What were the results? The vengeful allies demanded major reparations from the Germans which led to intense resentment and massive inflation in Germany that may have contributed to the international depression and which did lead directly to the rise of Hitler and World War II. When the Russian army was defeated, leading to stalemate and even more fear within Russia, the revolutionists who had tried to overthrow the tsar in 1905, succeeded this time. And after several months of struggle, the Lenin brand of communism was installed. The west's reaction to that led directly, after WWII, into the cold war that resulted in Korea, Vietnam, and Grenada and support for innumerable dictators around the world, as well as constant spending on arms for the world.
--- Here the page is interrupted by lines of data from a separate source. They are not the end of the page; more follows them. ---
A KEGG organism pathway
Organism: Saprospira grandis (Prokaryotes > Bacteria > Bacteroidota > Saprospira)

[Reaction sequence 1]
1) Palmitoyl-CoA => trans-Hexadec-2-enoyl-CoA. Reaction R01279. No gene of this genome is placed on this step.
2) trans-Hexadec-2-enoyl-CoA <=> (S)-3-Hydroxyhexadecanoyl-CoA. (S)-3-Hydroxyhexadecanoyl-CoA <=> trans-Hexadec-2-enoyl-CoA + H2O (R04738, EC 4.2.1.17). Catalysed by 3-hydroxyacyl-CoA dehydrogenase / enoyl-CoA hydratase / 3-hydroxybutyryl-CoA epimerase: fadJ (SGRA_2517).
3) (S)-3-Hydroxyhexadecanoyl-CoA <=> 3-Oxopalmitoyl-CoA. (S)-3-Hydroxyhexadecanoyl-CoA + NAD+ <=> 3-Oxopalmitoyl-CoA + NADH + H+ (R04737, EC 1.1.1.35). Catalysed by 3-hydroxyacyl-CoA dehydrogenase / enoyl-CoA hydratase / 3-hydroxybutyryl-CoA epimerase: fadJ; 3-hydroxyacyl-CoA dehydrogenase: fadN (SGRA_2481).
4) 3-Oxopalmitoyl-CoA <=> Tetradecanoyl-CoA + Acetyl-CoA. Tetradecanoyl-CoA + Acetyl-CoA <=> CoA + 3-Oxopalmitoyl-CoA (R03991, EC 2.3.1.16). Catalysed by acetyl-CoA acyltransferase: fadA (SGRA_2482).
5) Tetradecanoyl-CoA => trans-Tetradec-2-enoyl-CoA. Reaction R03990. No gene of this genome is placed on this step.
6) trans-Tetradec-2-enoyl-CoA <=> (S)-3-Hydroxytetradecanoyl-CoA. (S)-3-Hydroxytetradecanoyl-CoA <=> trans-Tetradec-2-enoyl-CoA + H2O (R04740, EC 4.2.1.17). Catalysed by 3-hydroxyacyl-CoA dehydrogenase / enoyl-CoA hydratase / 3-hydroxybutyryl-CoA epimerase: fadJ.
7) (S)-3-Hydroxytetradecanoyl-CoA <=> 3-Oxotetradecanoyl-CoA. (S)-3-Hydroxytetradecanoyl-CoA + NAD+ <=> 3-Oxotetradecanoyl-CoA + NADH (R04739, EC 1.1.1.35). Catalysed by 3-hydroxyacyl-CoA dehydrogenase / enoyl-CoA hydratase / 3-hydroxybutyryl-CoA epimerase: fadJ; 3-hydroxyacyl-CoA dehydrogenase: fadN.
8) 3-Oxotetradecanoyl-CoA <=> Lauroyl-CoA + Acetyl-CoA. Lauroyl-CoA + Acetyl-CoA <=> CoA + 3-Oxotetradecanoyl-CoA (R03858, EC 2.3.1.16). Catalysed by acetyl-CoA acyltransferase: fadA.
9) Lauroyl-CoA => 2-trans-Dodecenoyl-CoA. Reaction R03857. No gene of this genome is placed on this step.
10) 2-trans-Dodecenoyl-CoA <=> (S)-3-Hydroxydodecanoyl-CoA. (S)-3-Hydroxydodecanoyl-CoA <=> 2-trans-Dodecenoyl-CoA + H2O (R04170, EC 4.2.1.17). Catalysed by 3-hydroxyacyl-CoA dehydrogenase / enoyl-CoA hydratase / 3-hydroxybutyryl-CoA epimerase: fadJ.
11) (S)-3-Hydroxydodecanoyl-CoA <=> 3-Oxododecanoyl-CoA. (S)-3-Hydroxydodecanoyl-CoA + NAD+ <=> 3-Oxododecanoyl-CoA + NADH + H+ (R04741, EC 1.1.1.35). Catalysed by 3-hydroxyacyl-CoA dehydrogenase / enoyl-CoA hydratase / 3-hydroxybutyryl-CoA epimerase: fadJ; 3-hydroxyacyl-CoA dehydrogenase: fadN.
12) 3-Oxododecanoyl-CoA <=> Decanoyl-CoA + Acetyl-CoA. Decanoyl-CoA + Acetyl-CoA <=> CoA + 3-Oxododecanoyl-CoA (R04742, EC 2.3.1.16). Catalysed by acetyl-CoA acyltransferase: fadA.
13) Decanoyl-CoA => trans-Dec-2-enoyl-CoA. Reaction R04754. No gene of this genome is placed on this step.
14) trans-Dec-2-enoyl-CoA <=> (S)-Hydroxydecanoyl-CoA. (S)-Hydroxydecanoyl-CoA <=> trans-Dec-2-enoyl-CoA + H2O (R04744, EC 4.2.1.17). Catalysed by 3-hydroxyacyl-CoA dehydrogenase / enoyl-CoA hydratase / 3-hydroxybutyryl-CoA epimerase: fadJ.
15) (S)-Hydroxydecanoyl-CoA <=> 3-Oxodecanoyl-CoA. (S)-Hydroxydecanoyl-CoA + NAD+ <=> 3-Oxodecanoyl-CoA + NADH + H+ (R04743, EC 1.1.1.35). Catalysed by 3-hydroxyacyl-CoA dehydrogenase: fadN.
16) 3-Oxodecanoyl-CoA <=> Octanoyl-CoA + Acetyl-CoA. Octanoyl-CoA + Acetyl-CoA <=> CoA + 3-Oxodecanoyl-CoA (R03778, EC 2.3.1.16). Catalysed by acetyl-CoA acyltransferase: fadA.
17) Octanoyl-CoA => trans-Oct-2-enoyl-CoA. Reaction R03777. No gene of this genome is placed on this step.
18) trans-Oct-2-enoyl-CoA <=> (S)-3-Hydroxyoctanoyl-CoA. (S)-3-Hydroxyoctanoyl-CoA <=> trans-Oct-2-enoyl-CoA + H2O (R04746, EC 4.2.1.17). Catalysed by 3-hydroxyacyl-CoA dehydrogenase / enoyl-CoA hydratase / 3-hydroxybutyryl-CoA epimerase: fadJ.
19) (S)-3-Hydroxyoctanoyl-CoA <=> 3-Oxooctanoyl-CoA. (S)-3-Hydroxyoctanoyl-CoA + NAD+ <=> 3-Oxooctanoyl-CoA + NADH + H+ (R04745, EC 1.1.1.35). Catalysed by 3-hydroxyacyl-CoA dehydrogenase / enoyl-CoA hydratase / 3-hydroxybutyryl-CoA epimerase: fadJ; 3-hydroxyacyl-CoA dehydrogenase: fadN.
20) 3-Oxooctanoyl-CoA <=> Hexanoyl-CoA + Acetyl-CoA. Hexanoyl-CoA + Acetyl-CoA <=> CoA + 3-Oxooctanoyl-CoA (R04747, EC 2.3.1.16). Catalysed by acetyl-CoA acyltransferase: fadA.
21) Hexanoyl-CoA => trans-Hex-2-enoyl-CoA. Reaction R04751. No gene of this genome is placed on this step.
22) trans-Hex-2-enoyl-CoA <=> (S)-Hydroxyhexanoyl-CoA. (S)-Hydroxyhexanoyl-CoA <=> trans-Hex-2-enoyl-CoA + H2O (R04749, EC 4.2.1.17). Catalysed by 3-hydroxyacyl-CoA dehydrogenase / enoyl-CoA hydratase / 3-hydroxybutyryl-CoA epimerase: fadJ.
23) (S)-Hydroxyhexanoyl-CoA <=> 3-Oxohexanoyl-CoA. (S)-Hydroxyhexanoyl-CoA + NAD+ <=> 3-Oxohexanoyl-CoA + NADH + H+ (R04748, EC 1.1.1.35). Catalysed by 3-hydroxyacyl-CoA dehydrogenase / enoyl-CoA hydratase / 3-hydroxybutyryl-CoA epimerase: fadJ; 3-hydroxyacyl-CoA dehydrogenase: fadN.
24) 3-Oxohexanoyl-CoA <=> Butanoyl-CoA + Acetyl-CoA. Acetyl-CoA + Butanoyl-CoA <=> CoA + 3-Oxohexanoyl-CoA (R01177, EC 2.3.1.16, 2.3.1.9). Catalysed by acetyl-CoA C-acetyltransferase: atoB (SGRA_0116), atoB (SGRA_0779); acetyl-CoA acyltransferase: fadA.
25) Butanoyl-CoA => Crotonoyl-CoA. Reaction R01175. No gene of this genome is placed on this step.
26) Crotonoyl-CoA <=> (S)-3-Hydroxybutanoyl-CoA. (S)-3-Hydroxybutanoyl-CoA <=> Crotonoyl-CoA + H2O (R03026, EC 4.2.1.17). Catalysed by 3-hydroxyacyl-CoA dehydrogenase / enoyl-CoA hydratase / 3-hydroxybutyryl-CoA epimerase: fadJ.
27) (S)-3-Hydroxybutanoyl-CoA <=> Acetoacetyl-CoA. (S)-3-Hydroxybutanoyl-CoA + NAD+ <=> Acetoacetyl-CoA + NADH + H+ (R01975, EC 1.1.1.35). Catalysed by 3-hydroxyacyl-CoA dehydrogenase / enoyl-CoA hydratase / 3-hydroxybutyryl-CoA epimerase: fadJ; 3-hydroxyacyl-CoA dehydrogenase: fadN.
28) Acetoacetyl-CoA <=> Acetyl-CoA. 2 Acetyl-CoA <=> CoA + Acetoacetyl-CoA (R00238, EC 2.3.1.16, 2.3.1.9). Catalysed by acetyl-CoA C-acetyltransferase: atoB; acetyl-CoA acyltransferase: fadA.

[Further reactions]
Hexadecanoic acid <=> Palmitoyl-CoA. ATP + Hexadecanoic acid + CoA <=> AMP + Palmitoyl-CoA + Diphosphate (R01280, EC 6.2.1.3). Catalysed by long-chain-fatty-acid---CoA ligase: fadD (SGRA_1703), fadD (SGRA_2960).
(S)-3-Hydroxybutanoyl-CoA <=> (R)-3-Hydroxybutanoyl-CoA (R03276, EC 5.1.2.3). Catalysed by 3-hydroxyacyl-CoA dehydrogenase / enoyl-CoA hydratase / 3-hydroxybutyryl-CoA epimerase: fadJ.
Glutaryl-CoA => Crotonoyl-CoA. Glutaryl-CoA + FAD <=> FADH2 + Crotonoyl-CoA + CO2 (R02487, EC 1.3.8.6). Catalysed by glutaryl-CoA dehydrogenase: gcdH (SGRA_2970).
Aldehyde <=> Fatty acid. Aldehyde + NAD+ + H2O <=> Fatty acid + NADH + H+ (R00631, EC 1.2.1.3). Catalysed by aldehyde dehydrogenase (NAD+): SGRA_2632.
Fatty acid => alpha-Hydroxy fatty acid. [Reduced NADPH---hemoprotein reductase] + Fatty acid + Oxygen <=> alpha-Hydroxy fatty acid + [Oxidized NADPH---hemoprotein reductase] + H2O (R04121, EC 1.14.14.1). Catalysed by cytochrome P450 / NADPH-cytochrome P450 reductase: SGRA_1002.

Name of this pathway: Fatty acid degradation - Saprospira grandis
KEGG pathway sgn00071
Class: Metabolism > Lipid metabolism

[Modules complete in this genome]
beta-Oxidation, acyl-CoA synthesis (M00086)
Pathway: Benzoate degradation - Bernardetia aquimarina
KEGG pathway ber00362
Organism: Bernardetia aquimarina (Prokaryotes > Bacteria > Bacteroidota > Bernardetia)
Only part of this genome's gene assignments is listed here.
Class: Metabolism > Xenobiotics biodegradation and metabolism

[Reactions]
  2-Hydroxymuconate semialdehyde => 2-Hydroxymuconate. 2-Hydroxymuconate semialdehyde + NAD+ + H2O <=> 2-Hydroxymuconate + NADH + H+ (R02762, EC 1.2.1.85). Catalysed by aminomuconate-semialdehyde/2-hydroxymuconate-6-semialdehyde dehydrogenase: ACE193_24740.
Pathway: Inositol phosphate metabolism - Vibrio mimicus
KEGG pathway vmi00562
Organism: Vibrio mimicus (Prokaryotes > Bacteria > other Gammaproteobacteria > Vibrio)
Class: Metabolism > Carbohydrate metabolism

## Reactions
* 1D-myo-Inositol 3-phosphate => myo-Inositol. 1D-myo-Inositol 3-phosphate + H2O <=> myo-Inositol + Orthophosphate (R01187, EC 3.1.3.25). Catalysed by myo-inositol-1(or 4)-monophosphatase: AL543_12940.
* Inositol 1-phosphate => myo-Inositol. Inositol 1-phosphate + H2O <=> myo-Inositol + Orthophosphate (R01185, EC 3.1.3.25). Catalysed by myo-inositol-1(or 4)-monophosphatase: AL543_12940.
* Glycerone phosphate => D-Glyceraldehyde 3-phosphate. D-Glyceraldehyde 3-phosphate <=> Glycerone phosphate (R01015, EC 5.3.1.1). Catalysed by triosephosphate isomerase (TIM): AL543_08195.
* myo-Inositol 4-phosphate => myo-Inositol. myo-Inositol 4-phosphate + H2O <=> myo-Inositol + Orthophosphate (R01186, EC 3.1.3.25). Catalysed by myo-inositol-1(or 4)-monophosphatase: AL543_12940.
MapMan bin: Lipid metabolism > fatty acid biosynthesis > mitochondrial fatty acid synthase (mtFAS) system
Species: Carica papaya
Database: MapMan bin assignment (PLAZA 5.0)
Identifier: 5.1.5
Parent terms: is a Lipid metabolism > fatty acid biosynthesis
Child terms with annotated genes: Lipid metabolism > fatty acid biosynthesis > mitochondrial fatty acid synthase (mtFAS) system > acyl carrier protein (mtACP) (3); Lipid metabolism > fatty acid biosynthesis > mitochondrial fatty acid synthase (mtFAS) system > phosphopantetheinyl transferase (mtPPT) (1); Lipid metabolism > fatty acid biosynthesis > mitochondrial fatty acid synthase (mtFAS) system > malonyl-CoA synthetase (mtMCS) (1); Lipid metabolism > fatty acid biosynthesis > mitochondrial fatty acid synthase (mtFAS) system > malonyl-CoA:ACP transacylase (MCAT) (1); Lipid metabolism > fatty acid biosynthesis > mitochondrial fatty acid synthase (mtFAS) system > hydroxyacyl-ACP dehydratase (mtHD) (1); Lipid metabolism > fatty acid biosynthesis > mitochondrial fatty acid synthase (mtFAS) system > enoyl-ACP reductase (mtER) (1)

Lipid metabolism > fatty acid biosynthesis > mitochondrial fatty acid synthase (mtFAS) system > acyl carrier protein (mtACP) (3):
Cpa.g.sc1128.2, Cpa.g.sc27.235, Cpa.g.sc52.67

Lipid metabolism > fatty acid biosynthesis > mitochondrial fatty acid synthase (mtFAS) system > phosphopantetheinyl transferase (mtPPT) (1):
- Cpa.g.sc5.3

Lipid metabolism > fatty acid biosynthesis > mitochondrial fatty acid synthase (mtFAS) system > malonyl-CoA synthetase (mtMCS) (1):
Cpa.g.sc324.3

Lipid metabolism > fatty acid biosynthesis > mitochondrial fatty acid synthase (mtFAS) system > malonyl-CoA:ACP transacylase (MCAT) (1):
Cpa.g.sc2.364

Lipid metabolism > fatty acid biosynthesis > mitochondrial fatty acid synthase (mtFAS) system > hydroxyacyl-ACP dehydratase (mtHD) (1):
Cpa.g.sc139.69

Lipid metabolism > fatty acid biosynthesis > mitochondrial fatty acid synthase (mtFAS) system > enoyl-ACP reductase (mtER) (1):
Cpa.g.sc139.33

Today we are still living with the inept handling, in hindsight, of the Arab world by the victorious allies following WWI. The Turkish empire went south, the Arab world felt it deserved more control of its own interests and the manipulation of France and England, and later the U.S., in the Near East led to the tensions we are seeing there now.

This is the simplified history of what has been, so far, a 91-years war. Tuchman also wrote "A Distant Mirror" in which she dissected the 100-years war that led to the end of feudalism and the beginning of mercantilism. For the people of its time, it was not a 100-years war, but a series of wars that came and went. It was accompanied by the Black Plague that helped topple the establishment of the time. Today we have flu and HIV and maybe some others waiting in the wings.

I guess the point I am trying to make is that without seeing our wars of the 20th and 21st Century in perspective, we cannot see what is happening. We are in the cusp of a changing world. We still have feudalists and mercantilists and industrialists are there who want to go back to the world in which they originated. Toffler's First and Second Wave beliefs are still among us. But we are living in a changing world in which many of those beliefs no longer are viable. It has been the crushing blows of the 91-year war that has led to mighty changes in the way we live. When I was a child, we had no computers, no jet planes, no cell phones, no pocket calculators, no microwaves. Today we have them all. For good or ill, our world has changed under the impetus of our war. We cannot look at it as a series of separate events. We must look at how the pieces fit.